EC 2.3.1.199: very-long-chain 3-oxoacyl-CoA synthase

Reaction catalysed:
- a very-long-chain acyl-CoA + malonyl-CoA + H(+) = a very-long-chain 3-oxoacyl-CoA + CO2 + CoA
Other names: condensing enzyme; very-long-chain 3-ketoacyl-CoA synthase; very-long-chain beta-ketoacyl-CoA synthase
Comments:
- This is the first component of the elongase, a microsomal protein complex responsible for extending palmitoyl-CoA and stearoyl-CoA (and modified forms thereof) to very-long-chain acyl CoAs.
- Multiple forms exist with differing preferences for the substrate, and thus the specific form expressed determines the local composition of very-long-chain fatty acids.
- For example, the FAE1 form from the plant Arabidopsis thaliana accepts only 16 and 18 carbon substrates, with oleoyl-CoA (18:1) being the preferred substrate, while CER6 from the same plant prefers substrates with chain length of C22 to C32. cf. EC 1.1.1.330, EC 1.3.1.93 and EC 4.2.1.134.
- Formerly EC 2.3.1.119 and EC 2.3.1.n8.
Class: Transferases (EC 2.-.-.-) > Acyltransferases (EC 2.3.-.-) > Transferring groups other than amino-acyl groups (EC 2.3.1.-)
Rhea reactions: a very-long-chain acyl-CoA + malonyl-CoA + H(+) = a very-long-chain 3-oxoacyl-CoA + CO2 + CoA (RHEA:32727)
Pathways recorded on its proteins:
- Lipid metabolism; fatty acid biosynthesis (40)
- Lipid metabolism; polyunsaturated fatty acid biosynthesis (14)

Swiss-Prot proteins (69 in 22 organisms):
- Aedes aegypti (Yellowfever mosquito) (Culex aegypti): AAEL008004 (Q1HRV8)
- Arabidopsis thaliana (Mouse-ear cress): FDH (Q570B4), KCS11 (O48780), KCS12 (Q9SIB2), HIC (Q9ZUZ0), KCS14 (Q9SS39), KCS15 (Q9SUY9), KCS16 (Q9SYZ0), KCS17 (O65677), FAE1 (Q38860), KCS19 (Q9LZ72), KCS1 (Q9MAM3), KCS20 (Q9FG87), KCS21 (Q9FH27), KCS2 (Q5XEP9), KCS3 (Q9LQP8), KCS4 (Q9LN49), KCS5 (Q9C6L5), CUT1 (Q9XF43), KCS7 (Q9C992), KCS8 (Q4V3C9), KCS9 (Q9SIX1)
- Bos taurus (Bovine): ELOVL5 (Q2KJD9), ELOVL7 (A0JNC4)
- Caenorhabditis elegans: elo-3 (P49191), elo-4 (Q03574)
- Danio rerio (Zebrafish) (Brachydanio rerio): elovl6 (Q6PC64)
- Dictyostelium discoideum (Social amoeba): eloA (Q54CJ4), sre1 (Q54TC9), DDB_G0272012 (Q86JM5), DDB_G0274669 (Q555E8)
- Drosophila melanogaster (Fruit fly): eloF (Q9VH58), Baldspot (Q9VV87), Elovl7 (Q9VHX7)
- Drosophila simulans (Fruit fly): GD18654 (B4QVX4)
- Gallus gallus (Chicken): ELOVL6 (Q5ZJR8)
- Homo sapiens (Human): ELOVL1 (Q9BW60), ELOVL2 (Q9NXB9), ELOVL3 (Q9HB03), ELOVL4 (Q9GZR5), ELOVL5 (Q9NYP7), ELOVL6 (Q9H5J4), ELOVL7 (A1L3X0)
- Macaca fascicularis (Crab-eating macaque) (Cynomolgus monkey): ELOVL4 (Q95K73), ELOVL5 (Q4R516)
- Macaca mulatta (Rhesus macaque): ELOVL4 (Q3S8M4)
- Mus musculus (Mouse): Elovl1 (Q9JLJ5), Elovl2 (Q9JLJ4), Elovl3 (O35949), Elovl4 (Q9EQC4), Elovl5 (Q8BHI7), Elovl6 (Q920L5), Elovl7 (Q9D2Y9)
- Oryza sativa subsp. japonica (Rice): KCS20 (Q7XEM4)
- Pongo abelii (Sumatran orangutan) (Pongo pygmaeus abelii): ELOVL5 (Q5RFL5)
- Rattus norvegicus (Rat): Elovl2 (D4A612), Elovl5 (Q920L7), Elovl6 (Q920L6), Elovl7 (D4ADY9)
- Saccharomyces cerevisiae (strain ATCC 204508 / S288c) (Baker's yeast): ELO1 (P39540), ELO2 (P25358), ELO3 (P40319)
- Schizosaccharomyces pombe (strain 972 / ATCC 24843) (Fission yeast): elo2 (Q9UTF7), elo1 (Q7LKX0)
- Tachysurus fulvidraco (Yellow catfish) (Pimelodus fulvidraco): ELOVL5 (A0A0C5PHQ7)
- Trypanosoma cruzi (strain CL Brener): ELO4A (Q4D5J7), ELO4B (Q4DUK4)
- Xenopus laevis (African clawed frog): elovl5 (Q32NI8)
- Xenopus tropicalis (Western clawed frog) (Silurana tropicalis): elovl5 (Q5M8U1)
PCYOX1L (Homo sapiens): relations recorded in Comparative Toxicogenomics Database

PCYOX1L is affected by 2,3,7,8-tetrachlorodibenzodioxine [PMID 20106945, 21632981, 33387578]; 2,4,6-tribromophenol [PMID 31675489]; 2,4-dibromophenyl 2,4,6-tribromophenyl ether [PMID 31675489]; 3,3',5,5'-tetrabromobisphenol A [PMID 31675489]; N(alpha)-methyl-L-tryptophan [PMID 31054353]; Selenium [PMID 19244175]; T-2 toxin [PMID 31863870]; Vitamin E [PMID 19244175]; acrolein [PMID 32699268]; acrylamide [PMID 32763439]; all-trans-retinoic acid [PMID 33167477]; alpha phellandrene [PMID 25075043]; alpha-pinene [PMID 32699268]; aristolochic acid A [PMID 33212167]; benzo[a]pyrene [PMID 26238291, 30157460]; bisphenol A [PMID 31601247]; cadmium atom [PMID 24376830, 35301059]; carbamazepine [PMID 25979313]; cisplatin [PMID 27392435, 27594783]; cyclosporin A [PMID 20106945]; decabromodiphenyl ether [PMID 31675489]; deoxynivalenol [PMID 31863870, 35307453]; doxorubicin [PMID 29803840]; fulvestrant [PMID 31601247]; ivermectin [PMID 32959892].
PCYOX1L is affected by menadione [PMID 20044591]; ozone [PMID 32699268]; silicon dioxide [PMID 25895662]; sunitinib [PMID 31533062]; tert-butyl hydroperoxide [PMID 15336504]; testosterone [PMID 33359661]; trichostatin A [PMID 24935251, 28542535]; valproic acid [PMID 19101580, 24935251, 25979313, 29154799]; volatile organic compound [PMID 32699268].
Reaction catalysed:
- salicylate + NADH + O2 + 2 H(+) = catechol + CO2 + NAD(+) + H2O
Rhea reactions: salicylate + NADH + O2 + 2 H(+) = catechol + CO2 + NAD(+) + H2O (RHEA:11004)
Cofactors recorded on its proteins: FAD (2)
Pathways recorded on its proteins:
- Aromatic compound metabolism; naphthalene degradation (2)

Swiss-Prot proteins (2 in 1 organisms):
- Pseudomonas putida (Arthrobacter siderocapsulatus): nahG (P23262), nahG (Q53552)

This is EC 1.14.13.1, salicylate 1-monooxygenase.
Other names: salicylate hydroxylase; Salicylic hydroxylase
Class: Oxidoreductases (EC 1.-.-.-) > Acting on paired donors, with incorporation or reduction of molecular oxygen. The oxygen incorporated need not be derived from O2 (EC 1.14.-.-) > With NADH or NADPH as one donor, and incorporation of one atom of oxygen (EC 1.14.13.-)
Pathway figure: Scheme of CDK5 signaling pathway involved in Tau phosphorylation
Paper: Cyclin-dependent kinase 5, a node protein in diminished tauopathy: a systems biology approach. John F. Castro-Alvarez, et al. Front Aging Neurosci. 2014;6:232. PMC4150361, Figure 1

Caption: Scheme of CDK5 signaling pathway involved in Tau phosphorylation. This draw shows the CDK5 signaling pathway describing direct and indirect Tau phosphorylation by CDK5.
Biosynthesis of actagardine in Actinoplanes garbadinensis

Organism: Actinoplanes garbadinensis (NCBI taxon 69485)
Biosynthetic class: ribosomal, RiPP (RiPP type Lanthipeptide)
Locus: FJ547091.1
Annotation: completeness unknown, quality questionable.

Compounds
- actagardine: C81H132N20O23, 1752.9774 Da; SMILES CC[C@H](C)[C@@H](C(=O)N[C@H](CCC(=O)O)C(=O)N[C@H](CC)C(=O)N[C@H](C)C(=O)N[C@@H](C(C)C)C(=O)N[C@H](CC1=CNC2=CC=CC=C21)C(=O)NCC(=O)N[C@H](CO)C(=O)N[C@H](C)C(=O)NCC(=O)N[C@H](CC)C(=O)N[C@@H](C(C)C)C(=O)N[C@@H]([C@@H](C)CC)C(=O)N[C@H](C)C(=O)N[C@@H](C)C(=O)N[C@H](C)C(=O)O)NC(=O)[C@@H](CC)NC(=O)[C@H](CC(C)C)NC(=O)[C@@H](C)N; bioactivity: antibacterial; database ids pubchem:16132310

Genes, in cluster order
- ACR33034.1 (146 aa, - strand): hypothetical protein
- ACR33035.1 (149 aa, - strand): hypothetical protein
- ACR33036.1 (518 aa, - strand): ATPase AAA
- ACR33037.1 (203 aa, - strand): sugar hydrolase
- ACR33038.1 (219 aa, - strand): endoglucanase
- ACR33039.1 (161 aa, + strand): cytosine/adenine deaminase. predicted role: biosynthetic, additional
- ACR33040.1 (413 aa, + strand): hypothetical protein
- ACR33041.1 (227 aa, - strand): hypothetical protein
- ACR33042.1 (597 aa, - strand): pyruvate oxidase. predicted role: biosynthetic, additional; domains TPP_enzyme_N, TPP_enzyme_C
- ACR33043.1 (223 aa, + strand): hydrolase. predicted role: biosynthetic, additional; domains Abhydrolase_6, PF00561
- ACR33044.1 (396 aa, + strand): aldose epimerase
- ACR33045.1 (378 aa, + strand): ABC sugar transport periplasmic component. predicted role: transport
- ACR33046.1 (352 aa, + strand): ABC sugar transport permease. predicted role: transport
- ACR33047.1 (253 aa, + strand): ABC transport protein ATP-binding. predicted role: transport
- ACR33048.1 (255 aa, - strand): methyltransferase. predicted role: other
- ACR33049.1 (280 aa, - strand): ABC transport permease. predicted role: transport
- ACR33050.1 (301 aa, - strand): ABC transport permease. predicted role: transport
- ACR33051.1 (445 aa, - strand): substrate binding ABC transporter. predicted role: biosynthetic, additional
- garA (ACR33052.1; 64 aa, + strand): actagardine prepeptide
- garM (ACR33053.1; 1053 aa, + strand): actagardine modification enzyme. predicted role: biosynthetic; domains DUF4135, LANC_like
- garO (ACR33054.1; 336 aa, + strand): monooxygenase. predicted role: other
- garR1 (ACR33055.1; 231 aa, - strand): response regulator. predicted role: regulatory
- garH (ACR33056.1; 812 aa, - strand): ABC transporter associated permease
- garT (ACR33057.1; 259 aa, - strand): ABC transporter. predicted role: transport
- garK (ACR33058.1; 372 aa, + strand): response regulator. predicted role: regulatory
- garR (ACR33059.1; 220 aa, + strand): response regulator. predicted role: regulatory
- ACR33060.1 (800 aa, + strand): penicillin binding protein
- ACR33061.1 (253 aa, - strand): methyltransferase
- ACR33062.1 (261 aa, - strand): hydrolase. predicted role: biosynthetic, additional; domains PF00561, Abhydrolase_6
- ACR33063.1 (222 aa, + strand): response regulator. predicted role: regulatory
- ACR33064.1 (286 aa, + strand): fructose bisphosphate aldolase
- ACR33065.1 (193 aa, + strand): putative hydrolase. predicted role: biosynthetic, additional

References: PMID 19400806
Caption: Lipidomic and metabolomic evidence of mitochondrial reprogramming after induction of differentiation. (A-E) Each sub-plot shows representative metabolites from specific pathways while the arrows show known directionality of metabolic flux between interconnected pathways. Glycolysis (A), pentose phosphate pathway (B), lipid β-oxidation (C, D), lipid biogenesis (E, F), and TCA cycle (G) show characteristic changes upon induction of differentiation. Bar plots show the level of various metabolites in NPCs at different time points after induction of differentiation as normalised values to the level of these metabolites at T0. The last column in each plot (Dyn/2) shows the level of these metabolites in dynarrestin-treated NPCs after 2 h of differentiation relative to the level of the metabolites after 2 h of differentiation in control cells. Scatter plots show the level of various lipids in NPCs after induction of differentiation with an experimental set-up equivalent to that described for the metabolites. n = 3 biological replicates. (H) Electron photomicrographs (top) show expansion of smooth endoplasmic reticulum (right, pseudo-coloured red) in differentiating NPCs. Scale bars from left to right 1 μm, 0.2 μm, 0.5 μm. Bottom left inset is a summary of metabolic reprogramming of NPCs during differentiation with the metabolic flux from the upper glycolysis pathway being shunted to lipogenesis
Paper: Cryptic DNA sequences encode a temperature sensor to regulate mitochondrial suicide during neuronal differentiation. Filip Vujovic, et al. Cell Commun Signal. 2026;24(NA). PMC13281627, F2
Pathway figure: Lipidomic and metabolomic evidence of mitochondrial reprogramming after induction of differentiation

Work to complete: Take the lines above from the one containing "- Saccharomyces cerevisiae" down to the one containing "PCYOX1L is affected by 2,3,7,8-tetrachlorodibenzodioxine", and transcribe them exactly, both ends included.

Finished task:
- Saccharomyces cerevisiae (strain ATCC 204508 / S288c) (Baker's yeast): ELO1 (P39540), ELO2 (P25358), ELO3 (P40319)
- Schizosaccharomyces pombe (strain 972 / ATCC 24843) (Fission yeast): elo2 (Q9UTF7), elo1 (Q7LKX0)
- Tachysurus fulvidraco (Yellow catfish) (Pimelodus fulvidraco): ELOVL5 (A0A0C5PHQ7)
- Trypanosoma cruzi (strain CL Brener): ELO4A (Q4D5J7), ELO4B (Q4DUK4)
- Xenopus laevis (African clawed frog): elovl5 (Q32NI8)
- Xenopus tropicalis (Western clawed frog) (Silurana tropicalis): elovl5 (Q5M8U1)
PCYOX1L (Homo sapiens): relations recorded in Comparative Toxicogenomics Database

PCYOX1L is affected by 2,3,7,8-tetrachlorodibenzodioxine [PMID 20106945, 21632981, 33387578]; 2,4,6-tribromophenol [PMID 31675489]; 2,4-dibromophenyl 2,4,6-tribromophenyl ether [PMID 31675489]; 3,3',5,5'-tetrabromobisphenol A [PMID 31675489]; N(alpha)-methyl-L-tryptophan [PMID 31054353]; Selenium [PMID 19244175]; T-2 toxin [PMID 31863870]; Vitamin E [PMID 19244175]; acrolein [PMID 32699268]; acrylamide [PMID 32763439]; all-trans-retinoic acid [PMID 33167477]; alpha phellandrene [PMID 25075043]; alpha-pinene [PMID 32699268]; aristolochic acid A [PMID 33212167]; benzo[a]pyrene [PMID 26238291, 30157460]; bisphenol A [PMID 31601247]; cadmium atom [PMID 24376830, 35301059]; carbamazepine [PMID 25979313]; cisplatin [PMID 27392435, 27594783]; cyclosporin A [PMID 20106945]; decabromodiphenyl ether [PMID 31675489]; deoxynivalenol [PMID 31863870, 35307453]; doxorubicin [PMID 29803840]; fulvestrant [PMID 31601247]; ivermectin [PMID 32959892].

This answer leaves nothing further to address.